This article is published in collaboration with Futurity.

The world’s most sensitive dark matter detector just got a major upgrade.

The detector, called the Large Underground Xenon (LUX) dark matter experiment, operates nearly a mile underground in South Dakota at the Sanford Underground Research Facility. A new set of calibration techniques have dramatically improved its sensitivity.

Researchers with LUX are looking for WIMPs, weakly interacting massive particles, which are among the leading candidates for dark matter.

“It is vital that we continue to push the capabilities of our detector in the search for the elusive dark matter particles,” says Rick Gaitskell, professor of physics at Brown University and co-spokesperson for the LUX experiment. “We have improved the sensitivity of LUX by more than a factor of 20 for low-mass dark matter particles, significantly enhancing our ability to look for WIMPs.”

The new research is described in a paper submitted to Physical Review Letters and posted toArXiv. The work re-examines data collected during LUX’s first three-month run in 2013, and helps to rule out the possibility of dark matter detections at low-mass ranges where other experiments had previously reported potential detections.

“We have looked for dark matter particles during the experiment’s first three-month run, but are exploiting new calibration techniques better pinning down how they would appear to our detector” says Alastair Currie of Imperial College London. “These calibrations have deepened our understanding of the response of xenon to dark matter, and to backgrounds. This allows us to search, with improved confidence, for particles that we hadn’t previously known would be visible to LUX.”

How LUX works

Dark matter is thought to be the dominant form of matter in the universe. Scientists are confident in its existence because the effects of its gravity can be seen in the rotation of galaxies and in the way light bends as it travels through the universe.

Because WIMPs are thought to interact with other matter only on very rare occasions, they have yet to be detected directly.

LUX consists of a third-of-a-ton of liquid xenon surrounded with sensitive light detectors. It is designed to identify the very rare occasions when a dark matter particle collides with a xenon atom inside the detector.

When a collision happens, the xenon atom will recoil and emit a tiny flash of light, which is detected by LUX’s light sensors. The detector’s location beneath a mile of rock helps to shield it from cosmic rays and other radiation that would interfere with a dark matter signal.

[HOW DARK MATTER COULD CAUSE MASS EXTINCTIONS]

So far, LUX hasn’t detected a dark matter signal, but its exquisite sensitivity has allowed scientists to all but rule out vast mass ranges where dark matter particles might exist. These new calibrations increase that sensitivity even further.

One calibration technique used neutrons as stand-ins for dark matter particles.
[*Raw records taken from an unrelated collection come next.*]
guanosine nucleotides degradation III in an organism or community that the file does not name
Subsystem of L_lactis_NZ9000 (DriesClose/Validation-PaRMMoSaHN), a genome-scale metabolic model of an organism or community that the file does not name. It holds 26 reactions and 4 genes.

reaction | equation | compartment | EC | gene rule | PMID
Adenosine 5'-monophosphate phosphohydrolase | H2O + AMP → Phosphate + Adenosine | cytosol | 3.1.3.5 | KDHFCO_05215 or KDHFCO_07385 | -
Adenosine:phosphate alpha-D-ribosyltransferase | Phosphate + Adenosine ⇌ Adenine + Ribose 1-phosphate | cytosol | 2.4.2.1 | KDHFCO_08290 | -
Deoxyadenosine:orthophosphate ribosyltransferase | Phosphate + Deoxyadenosine ⇌ Adenine + deoxyribose-1-phosphate | cytosol | 2.4.2.1 | KDHFCO_08290 | -
Deoxyguanosine:orthophosphate ribosyltransferase | Phosphate + Deoxyguanosine ⇌ Guanine + deoxyribose-1-phosphate | cytosol | 2.4.2.2, 2.4.2.4 | KDHFCO_05560 or KDHFCO_08290 | -
guanosine:phosphate alpha-D-ribosyltransferase | Phosphate + Guanosine ⇌ Ribose 1-phosphate + Guanine | cytosol | 2.4.2.1 | KDHFCO_08290 | -
inosine:phosphate alpha-D-ribosyltransferase | Phosphate + Inosine ⇌ Ribose 1-phosphate + HYXN | cytosol | 2.4.2.1 | KDHFCO_08290 | -
Deoxyinosine:orthophosphate ribosyltransferase | Phosphate + Deoxyinosine ⇌ HYXN + deoxyribose-1-phosphate | cytosol | 2.4.2.2, 2.4.2.4 | KDHFCO_05560 or KDHFCO_08290 | -
deoxyuridine:orthophosphate 2-deoxy-D-ribosyltransferase | Phosphate + Deoxyuridine ⇌ Uracil + deoxyribose-1-phosphate | cytosol | 2.4.2.2, 2.4.2.4 | KDHFCO_05560 or KDHFCO_08290 | -
purine-nucleoside:phosphate ribosyltransferase | Phosphate + Nebularine ⇌ Ribose 1-phosphate + Purine | cytosol | 2.4.2.1 | KDHFCO_08290 | -
Cytidine-5'-monophosphate phosphohydrolase | H2O + CMP → Phosphate + Cytidine | cytosol | 3.1.3.5 | KDHFCO_05215 or KDHFCO_07385 | -
Uridine 5'-monophosphate phosphohydrolase | H2O + UMP → Phosphate + Uridine | cytosol | 3.1.3.5 | KDHFCO_05215 or KDHFCO_07385 | -
Inosine 5'-monophosphate phosphohydrolase | H2O + IMP → Phosphate + Inosine | cytosol | 3.1.3.5 | KDHFCO_05215 or KDHFCO_07385 | -
Guanosine 5'-monophosphate phosphohydrolase | H2O + GMP → Phosphate + Guanosine | cytosol | 3.1.3.5 | KDHFCO_05215 or KDHFCO_07385 | -
Thymidylate 5'-phosphohydrolase | H2O + dTMP → Phosphate + Thymidine | cytosol | 3.1.3.5 | KDHFCO_05215 or KDHFCO_07385 | -
2'-Deoxycytidine 5'-monophosphate phosphohydrolase | H2O + dCMP → Phosphate + Deoxycytidine | cytosol | 3.1.3.5 | KDHFCO_05215 or KDHFCO_07385 | -
2'-Deoxyguanosine 5'-monophosphate phosphohydrolase | H2O + dGMP → Phosphate + Deoxyguanosine | cytosol | 3.1.3.5 | KDHFCO_05215 or KDHFCO_07385 | -
2'-Deoxyadenosine 5'-monophosphate phosphohydrolase | H2O + dAMP → Phosphate + Deoxyadenosine | cytosol | 3.1.3.5 | KDHFCO_05215 or KDHFCO_07385 | -
2'-Deoxyuridine 5'-monophosphate phosphohydrolase | H2O + dUMP → Phosphate + Deoxyuridine | cytosol | 3.1.3.5 | KDHFCO_05215 or KDHFCO_07385 | -
Nicotinamide ribonucleotide phosphohydrolase | H2O + Nicotinamide ribonucleotide → Phosphate + N-Ribosylnicotinamide | cytosol | 3.1.3.5 | KDHFCO_05215 or KDHFCO_07385 | -
N-Ribosylnicotinamide:orthophosphate ribosyltransferase | Phosphate + N-Ribosylnicotinamide → H+ + Ribose 1-phosphate + Nicotinamide | cytosol | 2.4.2.1 | KDHFCO_08290 | -
Xanthosine 5'-phosphate phosphohydrolase | H2O + XMP → Phosphate + Xanthosine | cytosol | 3.1.3.5 | KDHFCO_05215 or KDHFCO_07385 | -
Xanthosine:orthophosphate ribosyltransferase | Phosphate + Xanthosine → Ribose 1-phosphate + XAN | cytosol | 2.4.2.1 | KDHFCO_08290 | -
Nicotinate D-ribonucleotide phosphohydrolase | H2O + Nicotinate ribonucleotide → Phosphate + Nicotinate D-ribonucleoside | cytosol | 3.1.3.5 | KDHFCO_05215 or KDHFCO_07385 | -
Nicotinate D-ribonucleoside:orthophosphate ribosyltransferase | Phosphate + Nicotinate D-ribonucleoside → H+ + Ribose 1-phosphate + Niacin | cytosol | 2.4.2.1 | KDHFCO_08290 | -
5'-ribonucleotide phosphohydrolase | H2O + 5'-Ribonucleotide → Phosphate + H+ + Ribonucleoside | cytosol | 3.1.3.5 | KDHFCO_05215 or KDHFCO_07385 | -
5'-nucleotidase (dIMP) | H2O + dIMP → Phosphate + Deoxyinosine | cytosol | 3.1.3.5 | KDHFCO_05215 or KDHFCO_07385 | -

Bouncing neutrons off the xenon atoms allows scientists to quantify how the LUX detector responds to the recoiling process.

“It is like a giant game of pool with a neutron as the cue ball and the xenon atoms as the stripes and solids,” Gaitskell explains. “We can track the neutron to deduce the details of the xenon recoil, and calibrate the response of LUX better than anything previously possible.”

The nature of the interaction between neutrons and xenon atoms is thought to be very similar to the interaction between dark matter and xenon. “It’s just that dark matter particles interact very much more weakly—about a million-million-million-million times more weakly,” Gaitskell says.

‘And so the search continues’

The neutron experiments help to calibrate the detector for interactions with the xenon nucleus. But LUX scientists have also calibrated the detector’s response to the deposition of small amounts of energy by struck atomic electrons. That’s done by injecting tritiated methane—a radioactive gas—into the detector.

“In a typical science run, most of what LUX sees are background electron recoil events,” says Carter Hall of the University of Maryland. “Tritiated methane is a convenient source of similar events, and we’ve now studied hundreds of thousands of its decays in LUX. This gives us confidence that we won’t mistake these garden-variety events for dark matter.”

[WILL THE SEARCH FOR DARK MATTER END WITH THIS GALAXY?]

Another radioactive gas, krypton, was injected to help scientists distinguish between signals produced by ambient radioactivity and a potential dark matter signal.

“The krypton mixes uniformly in the liquid xenon and emits radiation with a known, specific energy, but then quickly decays away to a stable, non-radioactive isotope,” says Dan McKinsey, a University of California, Berkeley physics professor and co-spokesperson for LUX who is also an affiliate with Lawrence Berkeley National Laboratory. “By measuring the light and charge produced by these krypton events throughout the liquid xenon, we can flat-field the detector’s response, allowing better separation of dark matter events from natural radioactivity.”

LUX improvements coupled to the advanced computer simulations have allowed scientists to test additional particle models of dark matter that now can be excluded from the search.

“And so the search continues,” McKinsey says. “LUX is once again in search mode at Sanford Lab. The latest run began in late 2014 and is expected to continue until June 2016. This run will represent an increase in exposure of more than four times compared to our previous 2013 run.

“We will be very excited to see if any dark matter particles have shown themselves in the new data.”

Publication does not imply endorsement of views by the World Economic Forum.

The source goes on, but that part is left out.